Des modes de garde informels en renfort
Le retour à l’emploi des mères a également soulevé mécaniquement la question de la garde des enfants, particulièrement entre deux et trois ans, âge auquel l’accès à une place en crèche reste rare, et la scolarisation encore peu fréquente.
Les données exploitées par le CEET montrent que l’augmentation de la perception du complément de libre choix du mode de garde (CMG) reste modérée : +3 points seulement. Ainsi, seules 54 % des familles dont la mère est retournée en emploi perçoivent le CMG au cours de la 3ème année. Pour les autres, le recours à des modes de garde informels semble s’être imposé : grands-parents, proches, ou garde non déclarée.
Ce décalage entre retour à l’emploi et développement des modes de garde formels suggère ainsi un transfert invisible (mais conséquent) de la charge de garde maternelle, non pas sur le père, mais sur l’entourage familial ou sur des solutions restant hors radar des institutions.
Vers une nouvelle réforme en 2025 ?
Alors que l’exécutif réfléchit, depuis début 2024, à une nouvelle réforme du congé parental, l’étude du CEET arrive à point nommé. L’idée d’un congé plus court mais mieux indemnisé fait son chemin dans les discussions gouvernementales, appuyée notamment par les recommandations de la Cour des comptes.

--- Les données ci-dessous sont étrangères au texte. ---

Benzoate degradation in Myxococcus fulvus (strain ATCC BAA-855 / HW-1)
Subsystem of Path2Models BMID000000142005, a genome-scale metabolic model of Myxococcus fulvus (strain ATCC BAA-855 / HW-1). It holds 12 reactions and 36 genes.
The model assigns no subsystems; reactions are grouped by the KEGG pathway of their KEGG reaction. Arrows are two-way because the pipeline did not curate directions.

1. (S)-3-Hydroxybutanoyl-CoA hydro-lyase (MNXR1863_i), EC 4.2.1.-, 4.2.1.116, 4.2.1.17, 4.2.1.55
   H2O + crotonoyl-CoA(4-) <-> (S)-3-hydroxybutanoyl-CoA(4-)  (intracellular)
   Genes: LILAB_11490 or LILAB_17050 or LILAB_17935 or LILAB_21190 or LILAB_34685 or LILAB_27190 or MetaCyc_GJEO_2116_MONOMER or MetaCyc_GJEO_2284_MONOMER or MetaCyc_GJEO_2688_MONOMER or MetaCyc_GJEO_4235_MONOMER or MetaCyc_GJEO_4251_MONOMER or MetaCyc_GJEO_5398_MONOMER or MetaCyc_GJEO_5444_MONOMER or MetaCyc_GJEO_7109_MONOMER

2. (S)-3-Hydroxybutanoyl-CoA:NADP+ oxidoreductase (MNXR5688_i), EC 1.1.1.157, 1.1.1.35
   H(+) + acetoacetyl-CoA(4-) + NADPH <-> (S)-3-hydroxybutanoyl-CoA(4-) + NADP(+)  (intracellular)
   Genes: LILAB_27195 or LILAB_34095 or LILAB_11490 or LILAB_33645 or LILAB_34685

3. Acetyl-CoA:acetyl-CoA C-acetyltransferase (MNXR341_i), EC 2.3.1.16, 2.3.1.9
   CoA + acetoacetyl-CoA(4-) <-> 2 acetyl-CoA(4-)  (intracellular)
   Genes: LILAB_11485 or LILAB_27155

4. Succinyl-CoA:acetyl-CoA C-acyltransferase (MNXR209_i), EC 2.3.1.-, 2.3.1.16, 2.3.1.174
   CoA + 3-oxoadipyl-CoA(5-) <-> acetyl-CoA(4-) + succinyl-CoA(5-)  (intracellular)
   Genes: LILAB_16875

5. acetaldehyde:NAD+ oxidoreductase (CoA-acetylating) (MNXR353_i), EC 1.2.1.10
   H(+) + NADH(2-) + acetyl-CoA(4-) <-> CoA + acetaldehyde + NAD(+)  (intracellular)
   Genes: MetaCyc_GJEO_1130_MONOMER or MetaCyc_GJEO_1131_MONOMER or MetaCyc_GJEO_1154_MONOMER or MetaCyc_GJEO_2292_MONOMER or MetaCyc_GJEO_2893_MONOMER or MetaCyc_GJEO_3188_MONOMER or MetaCyc_GJEO_3862_MONOMER or MetaCyc_GJEO_4391_MONOMER or MetaCyc_GJEO_6635_MONOMER

6. benzene,NADH:oxygene 1,2-oxidoreductase (MNXR7517_i), EC 1.14.12.3
   H(+) + NADH(2-) + benzene + dioxygen <-> cis-1,2-dihydrobenzene-1,2-diol + NAD(+)  (intracellular)
   Genes: LILAB_21545

7. 2-Hydroxymuconate semialdehyde:NAD+ 6-oxidoreductase (MNXR55632_i), EC 1.2.1.-, 1.2.1.32, 1.2.1.85
   2-Hydroxymuconate semialdehyde + H2O + NAD(+) <-> H(+) + NADH(2-) + (3E)-2-oxohex-3-enedioate  (intracellular)
   Genes: LILAB_04105

8. 4-Oxalocrotonate carboxy-lyase (MNXR59375_i), EC 4.1.1.77
   H(+) + (3E)-2-oxohex-3-enedioate <-> CO(2) + 2-Hydroxy-2,4-pentadienoate  (intracellular)
   Genes: MetaCyc_GJEO_809_MONOMER

9. 4-Carboxymuconolactone carboxy-lyase (MNXR228_i), EC 4.1.1.44
   H(+) + 2-(carboxylatomethyl)-5-oxo-2,5-dihydro-2-furoate(2-) <-> CO(2) + 5-oxo-4,5-dihydro-2-furylacetate  (intracellular)

10. 4-carboxymethylbut-3-en-4-olide enol-lactonohydrolase (MNXR4008_i), EC 3.1.1.24
   H2O + 5-oxo-4,5-dihydro-2-furylacetate <-> H(+) + 3-oxoadipate  (intracellular)
   Genes: LILAB_08135 or MetaCyc_GJEO_1615_MONOMER

11. 2-Carboxy-2,5-dihydro-5-oxofuran-2-acetate lyase (decyclizing) (MNXR3655_i), EC 5.5.1.2
   H(+) + 3-carboxy-cis,cis-muconate(3-) <-> 2-(carboxylatomethyl)-5-oxo-2,5-dihydro-2-furoate(2-)  (intracellular)
   Genes: MetaCyc_GJEO_3631_MONOMER

12. Protocatechuate:oxygen 3,4-oxidoreductase (decyclizing) (MNXR4119_i), EC 1.13.11.3
   2 H(+) + 3-carboxy-cis,cis-muconate(3-) <-> 3,4-dihydroxybenzoate + dioxygen  (intracellular)
   Genes: MetaCyc_GJEO_5321_MONOMER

Mais pour espérer un réel partage du congé parental entre les parents, une simple incitation financière ne suffira sans doute pas. Car l’enjeu est surtout culturel : il s’agit de faire évoluer les représentations, les pratiques managériales, et les politiques d’accueil de la petite enfance pour rendre ce partage véritablement possible et accessible.